YOUR OBJECTIVE:
In the records below, the lines from the one containing "- SALL4 (spalt" through the last are to be reproduced exactly and alone.
━━━━━━━━━━━━━━━━━━━━━━━━━━━━━━
Regulator: SALL4 (spalt like transcription factor 4)
Species: Homo sapiens
Database: CollecTRI2
Regulator class: DNA-binding transcription factor
Content: signed links from curated resources and from text mining of abstracts (ExTRI2); counts in brackets are statements of an increase or a decrease

Activated targets (50):
- ABCA3 (ATP binding cassette subfamily A member 3): ExTRI2, HTRI, TRRUST, SIGNOR, NTNU Curated, DoRothEA_A (6 up, 0 down); PMID 21526180, 23432194
- ABCB1 (ATP binding cassette subfamily B member 1): ExTRI2 (2 up, 0 down); PMID 26407074
- ABCG2 (ATP binding cassette subfamily G member 2 (JR blood group)): ExTRI2, SIGNOR, NTNU Curated (2 up, 0 down); PMID 21526180
- ATM (ATM serine/threonine kinase): ExTRI2; PMID 30907073
- BMI1 (BMI1 proto-oncogene, polycomb ring finger): ExTRI2, GEREDB, NTNU Curated (7 up, 1 down); PMID 17557835, 24276240, 33884195, 25246269
- BMP4 (bone morphogenetic protein 4): ExTRI2; PMID 27661448, 18781635
- CCND1 (cyclin D1): ExTRI2 (4 up, 0 down); PMID 37660281, 26935744, 31336010, 33490190
- CD44 (CD44 molecule (IN blood group)): ExTRI2 (6 up, 0 down); PMID 27819668, 29691367, 29356399, 24012616
- CDH2 (cadherin 2): ExTRI2 (5 up, 1 down); PMID 26407074, 24276240, 35692499
- CDK4 (cyclin dependent kinase 4): ExTRI2; PMID 26935744
- CECR2 (CECR2 histone acetyl-lysine reader): ExTRI2, SIGNOR (3 up, 0 down); PMID 33144328
- CHEK2 (checkpoint kinase 2): ExTRI2; PMID 30907073
- CTNNB1 (catenin beta 1): ExTRI2 (6 up, 0 down); PMID 31336010, 27983924, 36362083
- DANCR (differentiation antagonizing non-protein coding RNA): ExTRI2 (2 up, 0 down); PMID 29416741
- DNMT3A (DNA methyltransferase 3 alpha): ExTRI2 (2 up, 0 down); PMID 32240499
- EPCAM (epithelial cell adhesion molecule): ExTRI2, NTNU Curated (3 up, 0 down); PMID 23175232, 24012616
- FN1 (fibronectin 1): ExTRI2; PMID 36362083
- GLI1 (GLI family zinc finger 1): ExTRI2 (2 up, 0 down); PMID 26617716
- GLI3 (GLI family zinc finger 3): ExTRI2 (2 up, 0 down); PMID 25848055, 32156750
- HK1 (hexokinase 1): ExTRI2; PMID 32489324
- HK2 (hexokinase 2): ExTRI2 (2 up, 0 down); PMID 32489324, 37301463
- HOXA9 (homeobox A9): ExTRI2, TRRUST, SIGNOR, NTNU Curated, Pavlidis2021 (9 up, 0 down); PMID 24051379, 22934838, 28974232, 25977939
- KHDRBS3 (KH RNA binding domain containing, signal transduction associated 3): ExTRI2; PMID 29356399
- KIT (KIT proto-oncogene, receptor tyrosine kinase): ExTRI2, NTNU Curated (2 up, 0 down); PMID 22385656
- KLF4 (KLF transcription factor 4): ExTRI2; PMID 19060217
- KRT19 (keratin 19): ExTRI2, NTNU Curated (4 up, 0 down); PMID 23175232, 32742454, 24012616
- LIN28B (lin-28 RNA binding posttranscriptional regulator B): ExTRI2; PMID 24276240
- MMP2 (matrix metallopeptidase 2): ExTRI2; PMID 31799662
- MMP9 (matrix metallopeptidase 9): ExTRI2; PMID 31799662
- MYC (MYC proto-oncogene, bHLH transcription factor): ExTRI2 (4 up, 0 down); PMID 26407074, 28639477, 24336327
- NANOG (Nanog homeobox): ExTRI2, SIGNOR (4 up, 0 down); PMID 16840789, 19060217, 31864704
- NODAL (nodal growth differentiation factor): ExTRI2; PMID 18781635
- POU5F1 (POU class 5 homeobox 1): ExTRI2, TRRUST, NTNU Curated, Pavlidis2021 (10 up, 1 down); PMID 20505821, 19060217, 16980957, 23012367, 31816404, 30603774, 31864704
- PROM1 (prominin 1): ExTRI2; PMID 28724268
- ROBO2 (roundabout guidance receptor 2): ExTRI2 (2 up, 0 down); PMID 37660281
- RUNX1 (RUNX family transcription factor 1): Pavlidis2021; PMID 22934838
- SLC2A1 (solute carrier family 2 member 1): ExTRI2 (2 up, 0 down); PMID 28759035
- SOX17 (SRY-box transcription factor 17): ExTRI2, Pavlidis2021; PMID 25851587, 18804426
- SOX2 (SRY-box transcription factor 2): ExTRI2, Pavlidis2021 (2 up, 0 down); PMID 25851587, 19060217, 23012367
- TGFB1 (transforming growth factor beta 1): ExTRI2 (3 up, 0 down); PMID 30349378, 34680590
- THY1 (Thy-1 cell surface antigen): ExTRI2; PMID 31260717
- TP53 (tumor protein p53): ExTRI2; PMID 30907073
- TWIST1 (twist family bHLH transcription factor 1): ExTRI2 (3 up, 0 down); PMID 24276240, 35692499
- USP21 (ubiquitin specific peptidase 21): ExTRI2; PMID 36285444
- VEGFA (vascular endothelial growth factor A): ExTRI2; PMID 37525212, 32116289, 32513235
- VIM (vimentin): ExTRI2 (4 up, 0 down); PMID 32835442, 35692499, 36362083
- VSX2 (visual system homeobox 2): ExTRI2; PMID 32156750
- WNT3A (Wnt family member 3A): ExTRI2; PMID 27983924
- ZBTB16 (zinc finger and BTB domain containing 16): ExTRI2; PMID 32156750
- ZEB1 (zinc finger E-box binding homeobox 1): ExTRI2, TRRUST, SIGNOR, DoRothEA_A (5 up, 0 down); PMID 23954296

Repressed targets (15):
- BAX (BCL2 associated X, apoptosis regulator): ExTRI2 (0 up, 2 down); PMID 27323021
- BCL2 (BCL2 apoptosis regulator): ExTRI2 (2 up, 2 down); PMID 30907073, 36362083, 27323021, 27132514, 35216168
- MIR200C (microRNA 200c): ExTRI2; PMID 29593314
- SALL1 (spalt like transcription factor 1): ExTRI2, SIGNOR, GEREDB (0 up, 11 down); PMID 19440552, 20505821, 2727530, 22385656
- HOXB1 (homeobox B1): ExTRI2; PMID 25263278
- LTA (lymphotoxin alpha): CytReg (0 up, 2 down); PMID 18487508
- DUSP4 (dual specificity phosphatase 4): ExTRI2; PMID 28867346
- CDH1 (cadherin 1): ExTRI2, TRRUST, SIGNOR (1 up, 13 down); PMID 23954296, 36362083, 26407074, 24276240, 35692499
- TNF (tumor necrosis factor): CytReg (1 up, 1 down); PMID 18487508
- HOXA1 (homeobox A1): ExTRI2; PMID 25263278
- CDX2 (caudal type homeobox 2): ExTRI2 (0 up, 3 down); PMID 19350679, 16980957
- SALL3 (spalt like transcription factor 3): ExTRI2, GEREDB (0 up, 2 down); PMID 20505821
- PTEN (phosphatase and tensin homolog): ExTRI2, TRRUST, SIGNOR, NTNU Curated, Pavlidis2021 (2 up, 17 down); PMID 19440552, 23287862, 22934838, 2727530, 28887597, 36362083, 29976840, 25977939 and 3 more
- FOXL1 (forkhead box L1): ExTRI2; PMID 28867346
- NOTCH2 (notch receptor 2): ExTRI2; PMID 29241074

Targets with no sign in the literature, given a positive sign by the database's default rules (23):
- VENTX (VENT homeobox): ExTRI2; PMID 30431698
- KDM6A (lysine demethylase 6A): ExTRI2; PMID 28031467
- CCNB1 (cyclin B1): ExTRI2; PMID 38014633
- CD274 (CD274 molecule): ExTRI2; PMID 29593314
- SOX7 (SRY-box transcription factor 7): ExTRI2; PMID 18804426
- QSOX1 (quiescin sulfhydryl oxidase 1): ExTRI2; PMID 23269686
- YY1 (YY1 transcription factor): ExTRI2; PMID 36285444
- ZCCHC12 (zinc finger CCHC-type containing 12): ExTRI2; PMID 30431698
- KDM5B (lysine demethylase 5B): ExTRI2; PMID 28031467
- PLXNA2 (plexin A2): ExTRI2; PMID 23269686
- KDM6B (lysine demethylase 6B): ExTRI2; PMID 28031467
- SHH (sonic hedgehog signaling molecule): ExTRI2; PMID 25848055
- GATA4 (GATA binding protein 4): ExTRI2; PMID 18804426
- DIDO1 (death inducer-obliterator 1): ExTRI2; PMID 30431698
- FGF8 (fibroblast growth factor 8): ExTRI2; PMID 25848055
- GATA6 (GATA binding protein 6): ExTRI2; PMID 18804426
- AKT1 (AKT serine/threonine kinase 1): ExTRI2; PMID 32513235
- SALL4 (spalt like transcription factor 4): TRRUST, NTNU Curated; PMID 20505821, 22128185
- KLF2 (KLF transcription factor 2): ExTRI2; PMID 25246269
- EZH2 (enhancer of zeste 2 polycomb repressive complex 2 subunit): ExTRI2; PMID 25246269, 36877334
- ARID5B (AT-rich interaction domain 5B): ExTRI2; PMID 25246269
- PCNA (proliferating cell nuclear antigen): ExTRI2; PMID 38014633
- CDK1 (cyclin dependent kinase 1): ExTRI2; PMID 38014633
━━━━━━━━━━━━━━━━━━━━━━━━━━━━━━
ANSWER TO THIS PROBLEM:
- SALL4 (spalt like transcription factor 4): TRRUST, NTNU Curated; PMID 20505821, 22128185
- KLF2 (KLF transcription factor 2): ExTRI2; PMID 25246269
- EZH2 (enhancer of zeste 2 polycomb repressive complex 2 subunit): ExTRI2; PMID 25246269, 36877334
- ARID5B (AT-rich interaction domain 5B): ExTRI2; PMID 25246269
- PCNA (proliferating cell nuclear antigen): ExTRI2; PMID 38014633
- CDK1 (cyclin dependent kinase 1): ExTRI2; PMID 38014633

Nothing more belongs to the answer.